CALGARY — Exxon Mobil Corp. has withdrawn its environmental assessment application for a $25-billion LNG export facility on the B.C. coast it proposed in 2015.

The apparent shelving of the WCC LNG project is the latest blow to the West Coast liquefied natural gas export industry which at one time featured about 20 proposals, but has resulted in only one firm commitment to build.

The project had been proposed by Exxon Mobil and its Canadian partner, Imperial Oil Ltd., for Tuck Inlet in the Prince Rupert area on B.C.’s north coast.

Company spokeswoman Julie King said Exxon Mobil and Imperial withdrew the WCC LNG project from the environmental assessment process after careful review.

“We remain committed to our Canada operations and to ensuring the safe and reliable delivery of oil and gas to our customers,” King wrote in a brief email.

A Canadian Coast Guard patrol vessel sits at the Port of Prince Rupert in Prince Rupert, British Columbia.

Ben Nelms/Bloomberg

Exxon Mobil and Imperial continuously evaluate their portfolios to identify opportunities to invest, restructure or divest assets to strengthen their competitive position and provide the highest return to shareholders, she said.

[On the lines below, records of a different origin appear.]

Reaction: Pyruvate + Pentanal <-> 4-Hydroxy-2-oxooctanoate (SABIO-RK)
MetaNetX Reaction: MNXR131747

Burkholderia xenovorans LB400: 4-hydroxy-2-oxovalerate aldolase (EC 4.1.3.39), bphI (P51015). Source: Comparison of two metal-dependent pyruvate aldolases related by convergent evolution: substrate specificity, kinetic mechanism, and substrate channeling (PMID 20364820).
  Pyruvate + Pentanal => 4-Hydroxy-2-oxooctanoate; cofactor Mn2+
  values for wildtype BphI, pH 8.0, 25.0 °C: kcat/Km(Pentanal) 0.47 M^-1 s^-1
Escherichia coli: Aldehyde-lyases (EC 4.1.2), hpcH (Q47098). Source: Comparison of two metal-dependent pyruvate aldolases related by convergent evolution: substrate specificity, kinetic mechanism, and substrate channeling (PMID 20364820).
  Pentanal + Pyruvate => 4-Hydroxy-2-oxooctanoate; cofactor Co2+; concentration(Enzyme) 0.0077 mg/ml, kcat/Km(Pentanal) 20 ± 0.3 M^-1 s^-1, concentration(Pyruvate) 0.1 M, concentration(Co2+) 0.002 M
Possible Homo sapiens genes, matched automatically to the figure's text: CTNNB1, HULC, NDUFA13, CDK2, UCA1, CDK6, CCND1, CCNE1, DBH

Caption: Regulatory networks of selected lncRNAs involved in the development of HBx-HCC. The mechanisms involved in lncRNAs are related to intermediate filament protein, the Wnt/β-catenin signaling pathway, the ERK/p38/JNK MAPK signaling pathway and CCNs/CDKs/CDKIs complexes, which cause cell proliferation, aberrant cell cycle control, anti-apoptosis, epithelial-to-mesenchymal transition, invasion and metastasis.
Paper: Hepatitis B virus X protein-mediated non-coding RNA aberrations in the development of human hepatocellular carcinoma. Bei Zhang, et al. Exp Mol Med. 2017 Feb;49(2):e293. PMC5336563, F2
Pathway figure: Regulatory networks of selected lncRNAs involved in the development of HBx-HCC
Tap2: innate immunity interactions
Curated in InnateDB. Organism: Mus musculus.

Ep300 interacts with Tap2 (physical association; Tap2 dna). chromatin immunoprecipitation assay, fibroblast, embryonic fibroblast cell line, PMID 20663889
Tap2 interacts with E2f1 (physical association; Tap2 dna). chromatin immunoprecipitation assay, fibroblast, embryonic fibroblast cell line, PMID 20663889
Complex: GRK2-HDAC6 complex
Species: Homo sapiens
Database: CORUM
Description: Cell motility and adhesion involves dynamic microtubule (MT) acetylation/deacetylation, a process regulated by enzymes as HDAC6, a major cytoplasmic alpha-tubulin deacetylase. The G protein-coupled receptor kinase 2 (GRK2), which levels inversely correlate with the extent of alpha-tubulin acetylation in epithelial cells and fibroblasts, directly associates with and phosphorylates HDAC6 to stimulate alpha-tubulin deacetylase activity. GRK2 and HDAC6 colocalize in the lamellipodia of migrating cells, leading to local tubulin deacetylation and enhanced motility. GRK2/HDAC6-mediated regulation of tubulin acetylation differentially modulates the early and late stages of cellular spreading (PMID: 22193721).
Functions: histone deacetylase binding; regulation of deacetylase activity
Drugs: The presence of the general HDAC inhibitor trichostatin A (TSA) or the HDAC6-specific inhibitor tubacin counteracted the enhancing effect of GRK2 levels in cell motility (PMID: 22193721).
Cell line: HeLa cells, HEK293 cells
Purification: coimmunoprecipitation; western blot
Reference: PMID 22193721

Subunits (2):
- GRK2 (G protein-coupled receptor kinase 2): Beta-adrenergic receptor kinase 1
- HDAC6 (histone deacetylase 6): Histone deacetylase 6
Metabolic Reprogramming and Immune Evasion in Nasopharyngeal Carcinoma
Metabolic Reprogramming and Immune Evasion in Nasopharyngeal Carcinoma. Huimei Huang, et al. Front Immunol. 2021;12:680955. PMC8458828, F6

Effects of metabolites derived from tumor cells on immune cells and nutritional competition between cancer cells and immune cells. Tumor cells have competitive advantages over glutamine and glucose. Tumor cells produce a lot of lactate, which is transported to extracellular environment. High concentration of lactate hinders transfer of lactate from T cells and interferes with metabolism and function of T cells. Lactate damages dendritic cells and inhibits monocyte migration and cytokine release. Lactate inhibits the effect of TNF. In tumor microenvironment, tryptophan is decreased, while kynurenine and tryptophan is increased. IDO is highly expressed in tumor cells and catalyzes tryptophan degradation. Tryptophan is metabolized to produce kynurenine, which promotes the differentiation of CD4 + T cells into Treg cells by activating kynurenine AHR signal axis. IDO also activates Treg cells to up-regulate the expression of PD-L1 and inhibited the proliferation of T cells through PD-1/PD-L1 pathway. M1-TAM decreases but M2- TAM increases. Lactate and MAGL induced M2 like polarization of TAMs. In addition, hyaluronic acid is increased in matrix, and Treg cells are highly expressed. TNF: tumor necrosis factor, IDO: indoleamine 2,3-dioxygenase, AHR pathway: kynurenine aryl hydrocarbon receptor signal axis, TAM: tumor-associated macrophage, M1-TAM: M1 type tumor-associated macrophage, M2-TAM: M2 type tumor-associated macrophage.

Possible Homo sapiens genes, matched automatically to the figure's text: AHR, TNF, TAM
Possible Mus musculus genes, matched automatically to the figure's text: Ahr, Pd, Tnf
Synthetic Lethality in 2 different environmental contexts
A network-based approach to integrate nutrient microenvironment in the prediction of synthetic lethality in cancer metabolism. Iñigo Apaolaza, et al. PLoS Comput Biol. 2022 Mar;18(3):e1009395. PMC8947600, F1

(a) Example metabolic network under Culture Medium 1 (CM1). We have 5 reactions (rE1, r1, r2, r3, r4), 4 metabolites (M1, A, B, C) and 3 genes (g1, g2, g3). rE1 is an input exchange reaction and represents the availability of M1; (b) g1 and g2 are synthetic lethals under CM1. (c) If g2 is not active (red dotted line), the inhibition of g1 is essential under CM1. (d) Example metabolic network under Culture Medium 2 (CM2). With respect to the metabolic network in (a), we have 2 additional reactions (rE2, r5) and 1 additional metabolite (M2). rE2 is an input exchange reaction and represents the availability of M2; (e) g1 and g2 are not synthetic lethal under CM2 due to the alternative pathway via M2 degradation (in green). (f) The inhibition of g1 and g2 and deprivation of M2 in the metabolic network from (d) renders cellular proliferation impossible. (g) gMCSs and ngMCSs for CM1 and CM2. Gray dotted lines stand for not active/not present reactions/metabolites.
A compound

Properties
* Formula: C6H14N4O3
* Exact mass: 190.1066
* Mol weight: 190.20

Reactions
* L-Arginine + 2-Oxoglutarate + Oxygen <=> this compound + Succinate + CO2 (R09363, EC 1.14.11.41)
* this compound <=> L-Capreomycidine + H2O (R09364, EC 4.2.1.145)

Pathways
* Biosynthesis of various antibiotics (map00998)
* Biosynthesis of secondary metabolites (map01110)

This compound is beta-Hydroxyarginine.
KEGG compound C18473
Also called: (3S)-Hydroxy-(2S)-arginine; (2S,3S)-3-Hydroxyarginine; (3S)-3-Hydroxy-L-arginine

Cross-references
* PubChem: 124489147
* PDB-CCD: ZZU[PDBj]
Ortholog: cytidine diphosphoramidate kinase
KEGG ortholog K23148
EC: 2.7.1.224

[Reactions catalysed]
  ATP + Cytidine 5'-diphosphoramidate <=> ADP + Cytidine 3'-phospho-5'-diphosphoramidate (R12246)

[Functional classification]
  KEGG Orthology (KO) > Not Included in Pathway or Brite > Unclassified: metabolism > Enzymes with EC numbers
  Enzymes > 2. Transferases > 2.7  Transferring phosphorus-containing groups > 2.7.1  Phosphotransferases with an alcohol group as acceptor > 2.7.1.224  cytidine diphosphoramidate kinase

[Cross-references]
  COG: COG0529

[References]
  Taylor ZW and Raushel FM. Cytidine Diphosphoramidate Kinase: An Enzyme Required for the Biosynthesis of the O-Methyl Phosphoramidate Modification in the Capsular Polysaccharides of Campylobacter jejuni. Biochemistry 57:2238-2244 (2018) doi:10.1021/acs.biochem.8b00279
Protein: Bmal1 (basic helix-loop-helix ARNT like 1)
Species: Mus musculus
Database: PhosphoSitePlus regulatory sites
Protein type: DNA-binding; Transcription factor
UniProt: Q9WTL8

Modified sites with a known effect (10):
- S42 phosphorylation: CNRKRKGsATDYQLD | function: molecular association, regulation; intracellular localization; methylation; phosphorylation | process: neural plasticity; transcription, inhibited | other binding: DNA (disrupted) | note: induces H3 methylation; inhibits CAMK2A autophosphorylation | PMID 35338256; 37878694
- S90 phosphorylation: RRRDKMNsFIDELAS | domain HLH | function: molecular association, regulation | protein binding: CK2B (disrupted) | note: inhibits CK2A1 binding and phosphorylation, regulates the central and peripheral clocks | PMID 26562092
- S97 phosphorylation: RRRDKMNsFIDELAS | domain HLH | function: molecular association, regulation; intracellular localization; protein conformation | process: apoptosis, inhibited; transcription, induced; transcription, altered | note: critical oxidative stress-responsive circadian transcriptome; regulates circadian gene expression; BMAL1-HSF1 dimerization | PMID 19330005; 24312621
- K266 sumoylation: KCNRPSVkVEDKDFA | function: protein degradation | process: transcription, induced | note: regulation of circadian clock | PMID 16109848
- S418 O-GlcNAc: KFKIKDGsFITLRSR | domain PAS_11 | function: protein stabilization; ubiquitination | note: inhibits ubiquitination | PMID 23395176
- S519 phosphorylation: IHRIRGSsPSSCGSS | function: activity, induced | process: transcription, induced | PMID 35902736
- S521 phosphorylation: RIRGSSPsSCGSSPL | function: activity, induced | process: transcription, induced | PMID 35902736
- S522 phosphorylation: IRGSSPSsCGSSPLN | function: activity, induced | process: transcription, induced | PMID 35902736
- K538 acetylation: DASSPGGkKILNGGT | function: activity, induced; molecular association, regulation | process: transcription, altered | protein binding: CK2B (induced) | note: transcriptional oscillation, synchronization of circadian clocks in peripheral tissues ; inhibits S90 phosphorylation | PMID 26562092; 31150620
- K544 acetylation: DASSPGGkKILNGGT | function: protein stabilization; molecular association, regulation; phosphorylation | process: transcription, induced; transcription, inhibited; signaling pathway regulation; transcription, altered | protein binding: CRY1 (induced) | note: regulation of mammalian circadian clock through MTA1-SIRT1-BMAL1 axis | PMID 18075593; 18662547; 24089055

She didn’t say why the application was withdrawn.

The move was confirmed in a one-sentence update on the website of the B.C. Environmental Assessment Office.

Earlier this year, Calgary-based Imperial took a writedown of $289 million on its northern B.C. Horn River shale gas development, a 50-50 venture with Exxon that was once expected to become a major supply source for B.C.’s LNG industry.

In October, Royal Dutch Shell and its partners announced final investment approval for the $40-billion LNG Canada project, including a gas liquefaction plant in Kitimat on B.C.’s coast and a 670-kilometre gas supply pipeline.